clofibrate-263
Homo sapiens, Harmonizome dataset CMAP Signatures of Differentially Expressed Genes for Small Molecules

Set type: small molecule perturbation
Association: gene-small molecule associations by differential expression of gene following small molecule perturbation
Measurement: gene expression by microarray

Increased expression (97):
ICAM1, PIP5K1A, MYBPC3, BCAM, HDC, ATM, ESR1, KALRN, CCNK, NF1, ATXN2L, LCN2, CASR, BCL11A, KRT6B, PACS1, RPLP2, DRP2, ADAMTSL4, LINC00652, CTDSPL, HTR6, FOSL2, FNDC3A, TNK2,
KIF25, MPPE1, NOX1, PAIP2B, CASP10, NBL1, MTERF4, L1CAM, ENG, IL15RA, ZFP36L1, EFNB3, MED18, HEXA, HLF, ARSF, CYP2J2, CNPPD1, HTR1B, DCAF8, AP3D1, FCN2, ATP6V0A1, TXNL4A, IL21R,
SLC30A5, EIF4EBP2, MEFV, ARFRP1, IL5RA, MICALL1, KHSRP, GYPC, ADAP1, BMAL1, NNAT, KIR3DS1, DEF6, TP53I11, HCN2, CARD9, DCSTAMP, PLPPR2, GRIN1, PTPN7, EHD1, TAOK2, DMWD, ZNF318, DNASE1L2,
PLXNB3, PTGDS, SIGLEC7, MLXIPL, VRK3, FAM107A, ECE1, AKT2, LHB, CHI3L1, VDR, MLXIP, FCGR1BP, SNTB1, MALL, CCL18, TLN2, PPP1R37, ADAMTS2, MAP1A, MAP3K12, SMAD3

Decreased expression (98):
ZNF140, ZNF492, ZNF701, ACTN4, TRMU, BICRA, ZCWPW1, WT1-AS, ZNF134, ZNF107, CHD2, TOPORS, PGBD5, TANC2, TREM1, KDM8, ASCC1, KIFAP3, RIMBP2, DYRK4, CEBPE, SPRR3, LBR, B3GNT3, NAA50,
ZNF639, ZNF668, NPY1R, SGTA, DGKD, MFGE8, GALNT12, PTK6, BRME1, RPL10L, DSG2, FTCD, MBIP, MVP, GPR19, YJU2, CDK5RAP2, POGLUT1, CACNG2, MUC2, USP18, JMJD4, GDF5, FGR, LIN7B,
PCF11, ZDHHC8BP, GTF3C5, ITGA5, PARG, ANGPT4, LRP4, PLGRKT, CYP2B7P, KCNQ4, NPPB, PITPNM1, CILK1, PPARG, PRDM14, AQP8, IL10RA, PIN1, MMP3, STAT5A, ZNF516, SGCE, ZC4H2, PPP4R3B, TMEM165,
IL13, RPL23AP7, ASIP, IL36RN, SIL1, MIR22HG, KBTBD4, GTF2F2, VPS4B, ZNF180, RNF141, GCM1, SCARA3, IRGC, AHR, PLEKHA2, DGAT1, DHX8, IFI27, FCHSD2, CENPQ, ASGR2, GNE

* * *

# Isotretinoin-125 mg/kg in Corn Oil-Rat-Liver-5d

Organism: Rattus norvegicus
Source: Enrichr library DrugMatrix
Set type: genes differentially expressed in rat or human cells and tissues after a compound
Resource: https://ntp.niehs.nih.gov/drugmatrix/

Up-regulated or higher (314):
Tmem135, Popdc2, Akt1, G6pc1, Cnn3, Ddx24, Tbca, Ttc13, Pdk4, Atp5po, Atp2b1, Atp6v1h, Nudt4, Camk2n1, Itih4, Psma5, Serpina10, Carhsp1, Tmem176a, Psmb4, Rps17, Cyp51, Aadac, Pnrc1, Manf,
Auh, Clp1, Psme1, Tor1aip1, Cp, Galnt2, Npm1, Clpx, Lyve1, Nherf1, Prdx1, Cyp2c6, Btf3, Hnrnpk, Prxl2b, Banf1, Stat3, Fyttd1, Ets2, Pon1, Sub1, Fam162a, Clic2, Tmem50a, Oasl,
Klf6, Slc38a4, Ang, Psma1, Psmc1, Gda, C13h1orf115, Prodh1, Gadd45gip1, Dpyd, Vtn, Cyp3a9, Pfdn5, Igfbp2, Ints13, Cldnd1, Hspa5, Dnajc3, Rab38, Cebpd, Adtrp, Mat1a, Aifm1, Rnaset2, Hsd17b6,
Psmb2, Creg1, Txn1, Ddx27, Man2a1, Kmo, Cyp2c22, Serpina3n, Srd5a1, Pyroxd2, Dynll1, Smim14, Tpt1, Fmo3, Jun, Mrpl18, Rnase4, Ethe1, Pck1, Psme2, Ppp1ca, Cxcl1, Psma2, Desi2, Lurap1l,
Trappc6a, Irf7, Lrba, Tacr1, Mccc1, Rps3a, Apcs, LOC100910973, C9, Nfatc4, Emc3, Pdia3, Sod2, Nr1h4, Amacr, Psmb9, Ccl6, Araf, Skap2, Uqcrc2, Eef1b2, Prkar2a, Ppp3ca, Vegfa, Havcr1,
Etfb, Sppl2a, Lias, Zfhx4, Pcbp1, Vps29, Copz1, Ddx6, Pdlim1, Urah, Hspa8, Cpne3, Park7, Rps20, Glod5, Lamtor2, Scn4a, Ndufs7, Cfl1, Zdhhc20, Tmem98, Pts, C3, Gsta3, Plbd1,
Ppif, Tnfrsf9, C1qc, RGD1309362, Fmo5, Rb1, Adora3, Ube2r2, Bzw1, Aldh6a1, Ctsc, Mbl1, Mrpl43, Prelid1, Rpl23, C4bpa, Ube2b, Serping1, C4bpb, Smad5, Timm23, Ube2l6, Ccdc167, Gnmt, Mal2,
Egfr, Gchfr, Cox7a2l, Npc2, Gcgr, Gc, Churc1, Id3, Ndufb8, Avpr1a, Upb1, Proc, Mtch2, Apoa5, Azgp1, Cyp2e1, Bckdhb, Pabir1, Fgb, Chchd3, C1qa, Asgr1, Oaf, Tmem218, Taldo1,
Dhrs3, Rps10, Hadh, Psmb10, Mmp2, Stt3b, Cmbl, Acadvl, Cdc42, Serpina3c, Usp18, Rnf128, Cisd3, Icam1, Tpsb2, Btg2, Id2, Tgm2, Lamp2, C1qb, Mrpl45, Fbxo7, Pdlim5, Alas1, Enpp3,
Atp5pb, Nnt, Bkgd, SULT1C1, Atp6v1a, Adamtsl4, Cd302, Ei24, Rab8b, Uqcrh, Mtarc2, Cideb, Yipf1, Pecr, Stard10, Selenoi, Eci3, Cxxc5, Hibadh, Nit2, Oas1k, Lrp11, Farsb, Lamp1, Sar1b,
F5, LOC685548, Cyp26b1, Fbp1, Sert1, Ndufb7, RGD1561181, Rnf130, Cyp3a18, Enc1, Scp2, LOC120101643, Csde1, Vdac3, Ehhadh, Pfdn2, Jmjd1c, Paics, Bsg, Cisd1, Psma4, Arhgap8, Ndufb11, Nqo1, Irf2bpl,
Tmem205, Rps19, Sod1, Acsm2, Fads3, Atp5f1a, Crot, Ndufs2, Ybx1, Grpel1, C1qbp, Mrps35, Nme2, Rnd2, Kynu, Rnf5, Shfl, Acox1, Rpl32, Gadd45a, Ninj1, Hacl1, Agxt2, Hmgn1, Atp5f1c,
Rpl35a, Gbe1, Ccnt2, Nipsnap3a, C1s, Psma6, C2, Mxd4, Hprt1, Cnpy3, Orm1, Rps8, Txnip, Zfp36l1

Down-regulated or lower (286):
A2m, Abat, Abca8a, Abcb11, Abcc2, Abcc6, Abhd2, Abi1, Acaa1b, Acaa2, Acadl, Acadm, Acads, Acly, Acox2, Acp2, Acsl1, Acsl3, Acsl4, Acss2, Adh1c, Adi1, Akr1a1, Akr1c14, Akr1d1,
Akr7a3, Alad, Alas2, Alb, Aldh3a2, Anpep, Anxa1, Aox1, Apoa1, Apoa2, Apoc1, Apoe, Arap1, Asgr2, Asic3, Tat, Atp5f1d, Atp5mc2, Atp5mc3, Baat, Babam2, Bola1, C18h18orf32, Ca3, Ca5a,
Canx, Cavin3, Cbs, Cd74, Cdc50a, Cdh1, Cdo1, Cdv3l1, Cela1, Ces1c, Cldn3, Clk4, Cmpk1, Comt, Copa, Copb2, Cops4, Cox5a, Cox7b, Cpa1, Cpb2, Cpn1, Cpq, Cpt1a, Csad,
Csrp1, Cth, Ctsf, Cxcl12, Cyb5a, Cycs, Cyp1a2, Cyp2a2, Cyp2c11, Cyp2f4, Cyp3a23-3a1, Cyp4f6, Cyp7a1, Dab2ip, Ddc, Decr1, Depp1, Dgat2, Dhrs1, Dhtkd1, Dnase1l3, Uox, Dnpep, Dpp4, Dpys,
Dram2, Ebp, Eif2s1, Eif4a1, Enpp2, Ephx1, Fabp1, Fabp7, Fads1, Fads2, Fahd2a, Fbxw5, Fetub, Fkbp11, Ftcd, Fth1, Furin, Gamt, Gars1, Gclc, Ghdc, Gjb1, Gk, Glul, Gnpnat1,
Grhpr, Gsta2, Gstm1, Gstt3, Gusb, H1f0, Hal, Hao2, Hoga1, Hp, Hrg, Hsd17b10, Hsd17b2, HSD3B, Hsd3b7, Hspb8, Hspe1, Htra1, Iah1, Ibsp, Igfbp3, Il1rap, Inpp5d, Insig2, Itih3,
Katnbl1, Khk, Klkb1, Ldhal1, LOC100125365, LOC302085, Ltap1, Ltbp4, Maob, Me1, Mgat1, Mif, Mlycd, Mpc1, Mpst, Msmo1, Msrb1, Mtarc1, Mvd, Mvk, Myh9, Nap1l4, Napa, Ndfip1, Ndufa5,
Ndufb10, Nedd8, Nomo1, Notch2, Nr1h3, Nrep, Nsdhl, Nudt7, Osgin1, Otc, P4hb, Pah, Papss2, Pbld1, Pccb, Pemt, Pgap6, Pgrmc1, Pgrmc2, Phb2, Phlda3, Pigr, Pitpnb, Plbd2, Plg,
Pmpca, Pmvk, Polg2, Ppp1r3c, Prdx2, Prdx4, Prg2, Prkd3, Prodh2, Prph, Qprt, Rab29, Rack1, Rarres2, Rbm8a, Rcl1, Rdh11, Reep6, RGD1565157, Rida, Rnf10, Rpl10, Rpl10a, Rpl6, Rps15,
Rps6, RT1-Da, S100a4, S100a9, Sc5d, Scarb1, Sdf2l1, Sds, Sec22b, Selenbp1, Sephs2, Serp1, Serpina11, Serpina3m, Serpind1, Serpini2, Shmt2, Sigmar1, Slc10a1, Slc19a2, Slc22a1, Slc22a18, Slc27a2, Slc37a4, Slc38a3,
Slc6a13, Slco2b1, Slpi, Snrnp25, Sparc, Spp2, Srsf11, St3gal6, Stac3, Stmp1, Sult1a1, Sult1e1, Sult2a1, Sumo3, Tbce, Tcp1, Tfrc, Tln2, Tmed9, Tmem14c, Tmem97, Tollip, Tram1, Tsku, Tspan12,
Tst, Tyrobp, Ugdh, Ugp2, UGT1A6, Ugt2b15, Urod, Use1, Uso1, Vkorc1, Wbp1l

* _Exercise requirements_
Say how many lines of the listing above contain "type", giving nothing but the number.

* _Task result_
2